The air was damp and chilly under the eaves this morning, and he realized he’d left the small window open all night. He bent and lifted a portable movie screen that must have blown over, then climbed across the piles and closed the window. He turned back and surveyed the situation with an almost tangible anticipation.

There might be nothing else in the attic remotely connected to him, but in his dreams he’d crept through the debris, finding pieces of the story buried in corners. And Nonna Antonia had watched over him as he fit them together like a broken mirror, then peered inside. It wasn’t only his reflection in the glass, but Nonna’s and others with her.

With that in mind, he set about removing rolls of linoleum and old paint cans. It was amazing the place hadn’t combusted, and after an hour or so, reality was dispelling his dream. As Rese said, the chances of finding something of value up there was less than likely.

Too soon she came up, her assertive posture hammering home the truth of the situation. He was a minion. “Sounds like war up here.” She looked around as though expecting something besides him, an army he might have smuggled in?

“The hammock.” He motioned toward an old steel frame with a crispy canvas sling he had dragged into the cleared section of the floor. The thing weighed a ton and had rubber grips on the bottom that slid like a washboard when he pulled. “Want it?” His mouth twitched with laughter, but she had to look twice before she caught the joke, then dismissed it with a shrug.

“With a new sling, it wouldn’t be bad.”

Given her penchant for resurrecting old things, he shouldn’t be surprised. But he gave it a dubious inspection.

She tipped her head. “We could spray-paint it.”

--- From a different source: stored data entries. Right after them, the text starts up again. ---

Solyc09g056120.1, Solyc09g092360.2, Solyc04g058130.2, Solyc01g086650.2, Solyc04g014850.2, Solyc09g037160.1, Solyc02g083450.2, Solyc03g078250.1, Solyc01g016910.1, Solyc00g028540.1, Solyc03g006930.1, Solyc09g082150.1, Solyc03g058810.1, Solyc09g060180.1, Solyc05g055920.2, Solyc08g082740.2, Solyc11g062330.1, Solyc09g065970.1, Solyc02g005270.1, Solyc10g085610.1, Solyc11g071190.1, Solyc10g081800.1, Solyc05g009890.1, Solyc03g093150.1, Solyc00g179640.1,
Solyc09g007090.2, Solyc00g055940.1, Solyc12g062200.1, Solyc08g028820.1, Solyc07g064300.2, Solyc03g122080.2, Solyc00g007340.1, Solyc01g089930.1, Solyc12g094580.1, Solyc10g007170.1, Solyc07g020930.1, Solyc09g075220.1, Solyc05g007310.1, Solyc08g068760.1, Solyc01g081030.2, Solyc05g044450.1, Solyc11g065190.1, Solyc00g269810.1, Solyc05g047440.1, Solyc10g054890.1, Solyc03g059130.1, Solyc03g115940.2, Solyc06g024250.1, Solyc00g129670.1, Solyc10g008580.1,
Solyc12g055930.1, Solyc02g087610.1, Solyc03g005380.2, Solyc09g007950.1, Solyc05g023910.1, Solyc03g096400.1, Solyc05g023620.1, Solyc10g036760.1, Solyc05g054120.1, Solyc10g078620.1, Solyc04g064860.1, Solyc00g013160.1, Solyc08g078310.2, VPE2, Solyc09g083090.2, Solyc00g124840.1, Solyc01g005250.2, Solyc08g066770.2, Solyc01g107050.2, ERF36, Solyc12g055760.1, Solyc00g028550.1, Solyc00g039290.1, Solyc04g014390.2, Solyc11g006220.1,
Solyc01g066720.2, Solyc06g048800.1, clpP2, Solyc07g040940.2, Solyc08g008190.2, Solyc00g042840.1, Solyc00g110060.1, Solyc04g082380.2, Solyc07g007700.1, Solyc02g068750.1, Solyc11g066540.1, Solyc10g008380.2, Solyc12g088810.1, Solyc04g011680.1, Solyc06g082390.2, Solyc03g078800.2, Solyc05g009120.2, Solyc01g112160.2, Solyc02g085550.1, Solyc08g015700.1, Solyc11g071370.1, Solyc06g052140.1, Solyc12g100070.1, Solyc08g048110.1, Solyc01g095510.2,
Solyc01g098860.2, Solyc04g074150.1, Solyc05g055990.2, Solyc12g008970.1, Solyc01g098480.1, Solyc09g056250.1, Solyc03g117140.1, Solyc06g008700.2, Solyc07g007210.2, Solyc00g111370.1, Solyc01g010470.2, Solyc00g019750.1, Solyc03g096760.1, Solyc03g119790.2, Solyc03g115680.2, Solyc07g040700.1, Solyc07g047980.1, Solyc04g008450.2, Solyc08g080520.2, Solyc03g096540.2, Solyc12g098230.1, Solyc01g067960.1, Solyc06g008120.1, Solyc04g005820.2, Solyc09g005160.1,
Solyc00g127540.1, Solyc10g085440.1, Solyc11g010500.1, Solyc10g080320.1, PLDb1, Solyc11g017020.1, Solyc07g007590.1, Solyc01g087460.1, Solyc00g127660.2, Solyc02g080950.1, Solyc08g080880.1, Solyc03g117110.2, Solyc12g007280.1, Solyc01g088450.2, Solyc01g014910.1, Solyc06g008880.2, Solyc11g066260.1, Solyc09g007540.2, Solyc02g062880.1, Solyc00g028520.1, sumo, Solyc12g056300.1, Solyc00g102000.1, Solyc00g110070.1, Solyc06g076050.2,
OFP19, Solyc09g009630.2, Solyc05g005860.1, Solyc05g055350.2, Solyc07g051880.1, Solyc04g050410.1, Solyc00g104320.1, Solyc07g041610.1, Solyc08g005340.1, Solyc00g013320.1, Solyc00g030210.1, Solyc03g044310.1, Solyc01g097900.1, Solyc06g072040.1, Solyc07g006810.2, Solyc00g125260.1

Regulon: Solyc08g081960.1 targets
Organism: Malus domestica
Source: MapMan bin assignment (PLAZA 5.0)

Genes assigned to this bin (4):
MD16G1118800, MD10G1267500, MD13G1118600, MD05G1291500

MapMan bin: Protein modification > phosphorylation > protein aspartate phosphatase superfamily > FCP phosphatase families > subcluster B phosphatase
Identifier: 18.4.26.1.1
Parent terms: is a Protein modification > phosphorylation > protein aspartate phosphatase superfamily > FCP phosphatase families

Had she actually said we? “Where do you want it?”

“Out back for now. I’ll help.” She grabbed one side of the frame and lifted, realized its mass and adjusted her grip. “Ready?”

He caught the other side and followed.

“Watch the stairs, here. They’re steep.”

“Thank you.” He couldn’t help grinning behind her back. He’d safely navigated those stairs quite a few times now. But if she felt better instructing him, more power to her.

She tipped the hammock sideways to pass through the door, and he noted the flex and shape of her in T-shirt and painter’s pants. A loose T-shirt no more hid a shapely form than an unshapely one, though he guessed she meant it to.

Why she didn’t make more of what she had he couldn’t guess, but it was just as well, considering he had a job to do. He could only attribute his errant thoughts to that seriously misplaced sense of connection. They lodged the hammock near the garden shed. “Until I decide what to do with it,” she said.

Ah. So the work was “we” but the decisions were “I.” This girl wanted control.

“Fine.” He went back up. So far there had been nothing resembling records or personal papers of any sort in the attic. He would probably do all the work for nothing. But he hauled out another stack of newspapers, these from the late sixties, and left them in the driveway with the others.

There was a button jar and a box of handkerchiefs that a woman might find interesting. He put them in the “things for Rese” spot and removed a web-infested pile of rags to find a mouse nest complete with scurrying creatures that escaped into the eaves. They’d have to put out traps.

Lance hauled the rags down to the driveway and informed her. Did he imagine her shudder? She walked like a man, worked like a man, acted like a man, but was that a girlish gesture?

He said, “We’ll need traps.”

“Get whatever you need and give me the receipts.”

“You want the kind where they stick inside and wiggle around until they die, or the ones that snap their necks?”

She shot him a dark look. “Did you need to ask that?”

“You like to make the decisions.”

“I gave you charge of the wildlife.”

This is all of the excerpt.